-- EXERCISE DATA follows --

Gene set: CB-31-UO16_1uM
Species: Homo sapiens
Database: Harmonizome dataset NIBR DRUG-seq U2OS MoA Box Gene Expression Profiles
Description: Dose=1uM, JTC-801 free base, OPRL1 gene inhibitor;OPRM1 gene inhibitor targeting OPRL1, OPRM1 (Novartis, 5311340)
Link: https://pubchem.ncbi.nlm.nih.gov/compound/5311340
Set type: drug perturbation
Association: gene-drug perturbation associations by differential expression of gene following drug perturbation
Measurement: gene expression by RNA-seq

Increased expression (154):
HORMAD2, GAPDH, VPS28, COX8A, RABAC1, KRT17, SNRPB, COX6B1, MVP, RPS15, HSPB1, TIMM17B, ATOX1, MPG, RPL18, GSDMD, TMEM109, NDUFA3, RPL37A, HSD17B10, ROMO1, RPS27, RPLP1, NDUFA9, RPL18A,
SSNA1, PTOV1, EIF5AL1, S100A2, MYL2, NDUFB10, SCAND1, PHPT1, YDJC, UBB, ERGIC3, GALE, DDAH2, CCT7, RPL28, YIF1A, TMEM9, NDUFA13, TUFM, TMEM151B, C19orf33, RPL38, MAGED2, MICOS13, BAX,
FKBP2, ASL, TRAP1, LMNA, RPLP2, TSPO, HMGA1, NAT14, TIMP1, NOC4L, PSMC3, SSR4, CCNI, CST3, RPS3, FAAP20, HIGD2A, MT1E, GALK1, BCL7C, NAA10, COMMD4, PDZD2, GUK1, S100A6,
LSR, GSN, PAFAH1B3, ASPSCR1, NDUFC2, RPS5, RPS28, MZT2B, POLR2E, MIB2, CCND3, TECR, BLVRB, DYNLRB1, GPS1, AP2S1, SLC3A2, ARL2, PNKP, S100A9, RPS19, A1BG, MYDGF, RPS29, SH3D19,
CARHSP1, MAP2K2, TOMM40, PYCR1, RAD9A, ANXA6, CENPM, YIF1B, NDUFB7, TPM2, NHP2, MTLN, CISD3, NDUFA11, FIS1, TRIM47, NUDT1, LINC02762, COX5B, BLOC1S1, ASAH1, UQCC3, TMED1, GAMT, PLD6,
TNNI3, PRDX5, DOK7, FAM50A, SHISA5, HSPBP1, MOGS, RRP7A, FADS2, NAA38, MVD, FBXW5, MFSD2B, MYL4, RPL37, PDLIM4, RPL35A, CORO1B, FES, ZNHIT1, SCAMP3, TMEM238, APEH, CPSF1, KEAP1,
RMND5B, RHOF, KCNQ1, UBXN1

Decreased expression (107):
TPT1, DUT, PCLAF, MTHFD2, RHEB, RAN, PGK1, MAGEA4, CDKN3, EIF1, NDN, TCEA1, RRM2, SRSF3, PSPC1, MAGED1, SRSF2, RPL5, ADNP2, RAP1A, YBX1, PTCD3, LDHB, RPL23, MAGEA3,
KTN1, RNASE7, CANX, SRSF9, EIF4G2, EEF1A1, PRDX3, PPA1, RPL9, MPLKIP, NPM1, CUL2, EPB41L1, MAGEA12, TPM1, MORF4L1, CIAO2A, EID1, CHCHD1, CNBP, CYCS, MPHOSPH9, LUC7L3, RNF7, NHSL2,
RXYLT1, ERH, GLRX5, CCT6A, UBE2E3, HDGFL3, SGPL1, BOLA3, MFAP1, RBSN, PIK3R3, TMPO, NUAK1, ITGB1BP1, MEMO1, PTPN3, EPDR1, DDX5, VIM, ANP32A, FSTL1, PRPF38B, MIMS1, CCN3, TTF2,
CSTF3, TXNDC5, AHCY, RPS8, COTL1, TUBB6, PFN2, NPR2, SLC12A6, RAI1, SRSF7, CNIH1, BMP5, IDI1, RAB5IF, HACD3, MCM3, LYPLA1, CAV1, OSTC, GFM1, TLE1, YWHAQ, PTP4A2, TAF9,
TRRAP, CDR2, RPL6, HMGN3, ZMPSTE24, THOC2, MKKS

-- EXERCISE DATA concluded --

TASK TO CARRY OUT: All of the material must be given again without any change.

ANSWER BOX:
Gene set: CB-31-UO16_1uM
Species: Homo sapiens
Database: Harmonizome dataset NIBR DRUG-seq U2OS MoA Box Gene Expression Profiles
Description: Dose=1uM, JTC-801 free base, OPRL1 gene inhibitor;OPRM1 gene inhibitor targeting OPRL1, OPRM1 (Novartis, 5311340)
Link: https://pubchem.ncbi.nlm.nih.gov/compound/5311340
Set type: drug perturbation
Association: gene-drug perturbation associations by differential expression of gene following drug perturbation
Measurement: gene expression by RNA-seq

Increased expression (154):
HORMAD2, GAPDH, VPS28, COX8A, RABAC1, KRT17, SNRPB, COX6B1, MVP, RPS15, HSPB1, TIMM17B, ATOX1, MPG, RPL18, GSDMD, TMEM109, NDUFA3, RPL37A, HSD17B10, ROMO1, RPS27, RPLP1, NDUFA9, RPL18A,
SSNA1, PTOV1, EIF5AL1, S100A2, MYL2, NDUFB10, SCAND1, PHPT1, YDJC, UBB, ERGIC3, GALE, DDAH2, CCT7, RPL28, YIF1A, TMEM9, NDUFA13, TUFM, TMEM151B, C19orf33, RPL38, MAGED2, MICOS13, BAX,
FKBP2, ASL, TRAP1, LMNA, RPLP2, TSPO, HMGA1, NAT14, TIMP1, NOC4L, PSMC3, SSR4, CCNI, CST3, RPS3, FAAP20, HIGD2A, MT1E, GALK1, BCL7C, NAA10, COMMD4, PDZD2, GUK1, S100A6,
LSR, GSN, PAFAH1B3, ASPSCR1, NDUFC2, RPS5, RPS28, MZT2B, POLR2E, MIB2, CCND3, TECR, BLVRB, DYNLRB1, GPS1, AP2S1, SLC3A2, ARL2, PNKP, S100A9, RPS19, A1BG, MYDGF, RPS29, SH3D19,
CARHSP1, MAP2K2, TOMM40, PYCR1, RAD9A, ANXA6, CENPM, YIF1B, NDUFB7, TPM2, NHP2, MTLN, CISD3, NDUFA11, FIS1, TRIM47, NUDT1, LINC02762, COX5B, BLOC1S1, ASAH1, UQCC3, TMED1, GAMT, PLD6,
TNNI3, PRDX5, DOK7, FAM50A, SHISA5, HSPBP1, MOGS, RRP7A, FADS2, NAA38, MVD, FBXW5, MFSD2B, MYL4, RPL37, PDLIM4, RPL35A, CORO1B, FES, ZNHIT1, SCAMP3, TMEM238, APEH, CPSF1, KEAP1,
RMND5B, RHOF, KCNQ1, UBXN1

Decreased expression (107):
TPT1, DUT, PCLAF, MTHFD2, RHEB, RAN, PGK1, MAGEA4, CDKN3, EIF1, NDN, TCEA1, RRM2, SRSF3, PSPC1, MAGED1, SRSF2, RPL5, ADNP2, RAP1A, YBX1, PTCD3, LDHB, RPL23, MAGEA3,
KTN1, RNASE7, CANX, SRSF9, EIF4G2, EEF1A1, PRDX3, PPA1, RPL9, MPLKIP, NPM1, CUL2, EPB41L1, MAGEA12, TPM1, MORF4L1, CIAO2A, EID1, CHCHD1, CNBP, CYCS, MPHOSPH9, LUC7L3, RNF7, NHSL2,
RXYLT1, ERH, GLRX5, CCT6A, UBE2E3, HDGFL3, SGPL1, BOLA3, MFAP1, RBSN, PIK3R3, TMPO, NUAK1, ITGB1BP1, MEMO1, PTPN3, EPDR1, DDX5, VIM, ANP32A, FSTL1, PRPF38B, MIMS1, CCN3, TTF2,
CSTF3, TXNDC5, AHCY, RPS8, COTL1, TUBB6, PFN2, NPR2, SLC12A6, RAI1, SRSF7, CNIH1, BMP5, IDI1, RAB5IF, HACD3, MCM3, LYPLA1, CAV1, OSTC, GFM1, TLE1, YWHAQ, PTP4A2, TAF9,
TRRAP, CDR2, RPL6, HMGN3, ZMPSTE24, THOC2, MKKS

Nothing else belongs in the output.